Cardiolipin Biosynthesis CL(14:0/18:0/24:0/i-24:0) (SMP0275189)

Organism: Mus musculus
Category: Metabolite Pathway / Metabolic

Description:
Cardiolipin (CL) is an important component of the inner mitochondrial membrane where it constitutes about 20% of the total lipid composition. It is essential for the optimal function of numerous enzymes that are involved in mitochondrial energy metabolism (Wikipedia). Cardiolipin biosynthesis occurs mainly in the mitochondria, but there also exists an alternative synthesis route for CDP-diacylglycerol that takes place in the endoplasmic reticulum. This second route may supplement this pathway. All membrane-localized enzymes are coloured dark green in the image. First, dihydroxyacetone phosphate (or glycerone phosphate) from glycolysis is used by the cytosolic enzyme glycerol-3-phosphate dehydrogenase [NAD(+)] to synthesize sn-glycerol 3-phosphate. Second, the mitochondrial outer membrane enzyme glycerol-3-phosphate acyltransferase esterifies an acyl-group to the sn-1 position of sn-glycerol 3-phosphate to form 1-acyl-sn-glycerol 3-phosphate (lysophosphatidic acid or LPA). Third, the enzyme 1-acyl-sn-glycerol-3-phosphate acyltransferase converts LPA into phosphatidic acid (PA or 1,2-diacyl-sn-glycerol 3-phosphate) by esterifying an acyl-group to the sn-2 position of the glycerol backbone. PA is then transferred to the inner mitochondrial membrane to continue cardiolipin synthesis. Fourth, magnesium-dependent phosphatidate cytidylyltransferase catalyzes the conversion of PA into CDP-diacylglycerol. Fifth, CDP-diacylglycerol--glycerol-3-phosphate 3-phosphatidyltransferase synthesizes phosphatidylglycerophosphate (PGP). Sixth, phosphatidylglycerophosphatase and protein-tyrosine phosphatase dephosphorylates PGP to form phosphatidylglycerol (PG). Last, cardiolipin synthase catalyzes the synthesis of cardiolipin by transferring a phosphatidyl group from a second CDP-diacylglycerol to PG. It requires a divalent metal cation cofactor.

Reactions among these elements:
1. Dihydroxyacetone phosphate + NADH => Glycerol 3-phosphate + NAD; catalyst: Glycerol-3-phosphate dehydrogenase [NAD(+)], cytoplasmic (Gpd1)
2. CDP-DG(14:0/18:0) + Glycerol 3-phosphate => PGP(14:0/18:0) + Cytidine monophosphate; catalyst: CDP-diacylglycerol--glycerol-3-phosphate 3-phosphatidyltransferase, mitochondrial
3. Tetradecanoyl-CoA  + Glycerol 3-phosphate => Coenzyme A + LysoPA(14:0/0:0); catalyst: Glycerol-3-phosphate acyltransferase (Gpam), glycerol-3-phosphate acyltransferase
4. LysoPA(14:0/0:0) + Stearoyl-CoA => Coenzyme A + PA(14:0/18:0); catalyst: 1-Acyl-sn-glycerol-3-phosphate acyltransferase epsilon

Proteins:
Glycerol-3-phosphate dehydrogenase [NAD(+)], cytoplasmic (Gpd1, P13707); Glycerol-3-phosphate dehydrogenase [NAD(+)], cytoplasmic (Gpd1, Q5DTS5); 1-Acyl-sn-glycerol-3-phosphate acyltransferase epsilon (Agpat5, Q9D1E8); 1-acyl-sn-glycerol-3-phosphate acyltransferase epsilon (Agpat5, Q8CGN6); Phosphatidate cytidylyltransferase 2 (Cds2, Q99L43); Phosphatidate cytidylyltransferase 2 (Cds2, Q6NSU1); CDP-diacylglycerol--glycerol-3-phosphate 3-phosphatidyltransferase, mitochondrial (Pgs1, Q8BHF7); CDP-diacylglycerol--glycerol-3-phosphate 3-phosphatidyltransferase, mitochondrial (Pgs1, Q8R4R7); Phosphatidylglycerophosphatase and protein-tyrosine phosphatase 1 (Ptpmt1, Q66GT5); Phosphatidylglycerophosphatase and protein-tyrosine phosphatase 1 (Ptpmt1, Q9D622); Glycerol-3-phosphate acyltransferase

Genes in the diagram:
Gpam

Metabolites:
CDP-DG(14:0/18:0); Coenzyme A; Cytidine monophosphate; Cytidine triphosphate; Dihydroxyacetone phosphate; Glycerol 3-phosphate; Hydrogen Ion; LysoPA(14:0/0:0); NAD; NADH; PA(14:0/18:0); PG(16:0/16:0); PGP(14:0/18:0); Phosphate; Pyrophosphate; Stearoyl-CoA; Tetradecanoyl-CoA ; Water

References:
PMID 3027100, PMID 3755721, PMID 3015943, PMID 1721057, PMID 16682971, PMID 16141072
..............................
=== TASK DESCRIPTION ===
Exactly as they appear above, copy out all the records.

=== RESPONSE AREA ===
Cardiolipin Biosynthesis CL(14:0/18:0/24:0/i-24:0) (SMP0275189)

Organism: Mus musculus
Category: Metabolite Pathway / Metabolic

Description:
Cardiolipin (CL) is an important component of the inner mitochondrial membrane where it constitutes about 20% of the total lipid composition. It is essential for the optimal function of numerous enzymes that are involved in mitochondrial energy metabolism (Wikipedia). Cardiolipin biosynthesis occurs mainly in the mitochondria, but there also exists an alternative synthesis route for CDP-diacylglycerol that takes place in the endoplasmic reticulum. This second route may supplement this pathway. All membrane-localized enzymes are coloured dark green in the image. First, dihydroxyacetone phosphate (or glycerone phosphate) from glycolysis is used by the cytosolic enzyme glycerol-3-phosphate dehydrogenase [NAD(+)] to synthesize sn-glycerol 3-phosphate. Second, the mitochondrial outer membrane enzyme glycerol-3-phosphate acyltransferase esterifies an acyl-group to the sn-1 position of sn-glycerol 3-phosphate to form 1-acyl-sn-glycerol 3-phosphate (lysophosphatidic acid or LPA). Third, the enzyme 1-acyl-sn-glycerol-3-phosphate acyltransferase converts LPA into phosphatidic acid (PA or 1,2-diacyl-sn-glycerol 3-phosphate) by esterifying an acyl-group to the sn-2 position of the glycerol backbone. PA is then transferred to the inner mitochondrial membrane to continue cardiolipin synthesis. Fourth, magnesium-dependent phosphatidate cytidylyltransferase catalyzes the conversion of PA into CDP-diacylglycerol. Fifth, CDP-diacylglycerol--glycerol-3-phosphate 3-phosphatidyltransferase synthesizes phosphatidylglycerophosphate (PGP). Sixth, phosphatidylglycerophosphatase and protein-tyrosine phosphatase dephosphorylates PGP to form phosphatidylglycerol (PG). Last, cardiolipin synthase catalyzes the synthesis of cardiolipin by transferring a phosphatidyl group from a second CDP-diacylglycerol to PG. It requires a divalent metal cation cofactor.

Reactions among these elements:
1. Dihydroxyacetone phosphate + NADH => Glycerol 3-phosphate + NAD; catalyst: Glycerol-3-phosphate dehydrogenase [NAD(+)], cytoplasmic (Gpd1)
2. CDP-DG(14:0/18:0) + Glycerol 3-phosphate => PGP(14:0/18:0) + Cytidine monophosphate; catalyst: CDP-diacylglycerol--glycerol-3-phosphate 3-phosphatidyltransferase, mitochondrial
3. Tetradecanoyl-CoA  + Glycerol 3-phosphate => Coenzyme A + LysoPA(14:0/0:0); catalyst: Glycerol-3-phosphate acyltransferase (Gpam), glycerol-3-phosphate acyltransferase
4. LysoPA(14:0/0:0) + Stearoyl-CoA => Coenzyme A + PA(14:0/18:0); catalyst: 1-Acyl-sn-glycerol-3-phosphate acyltransferase epsilon

Proteins:
Glycerol-3-phosphate dehydrogenase [NAD(+)], cytoplasmic (Gpd1, P13707); Glycerol-3-phosphate dehydrogenase [NAD(+)], cytoplasmic (Gpd1, Q5DTS5); 1-Acyl-sn-glycerol-3-phosphate acyltransferase epsilon (Agpat5, Q9D1E8); 1-acyl-sn-glycerol-3-phosphate acyltransferase epsilon (Agpat5, Q8CGN6); Phosphatidate cytidylyltransferase 2 (Cds2, Q99L43); Phosphatidate cytidylyltransferase 2 (Cds2, Q6NSU1); CDP-diacylglycerol--glycerol-3-phosphate 3-phosphatidyltransferase, mitochondrial (Pgs1, Q8BHF7); CDP-diacylglycerol--glycerol-3-phosphate 3-phosphatidyltransferase, mitochondrial (Pgs1, Q8R4R7); Phosphatidylglycerophosphatase and protein-tyrosine phosphatase 1 (Ptpmt1, Q66GT5); Phosphatidylglycerophosphatase and protein-tyrosine phosphatase 1 (Ptpmt1, Q9D622); Glycerol-3-phosphate acyltransferase

Genes in the diagram:
Gpam

Metabolites:
CDP-DG(14:0/18:0); Coenzyme A; Cytidine monophosphate; Cytidine triphosphate; Dihydroxyacetone phosphate; Glycerol 3-phosphate; Hydrogen Ion; LysoPA(14:0/0:0); NAD; NADH; PA(14:0/18:0); PG(16:0/16:0); PGP(14:0/18:0); Phosphate; Pyrophosphate; Stearoyl-CoA; Tetradecanoyl-CoA ; Water

References:
PMID 3027100, PMID 3755721, PMID 3015943, PMID 1721057, PMID 16682971, PMID 16141072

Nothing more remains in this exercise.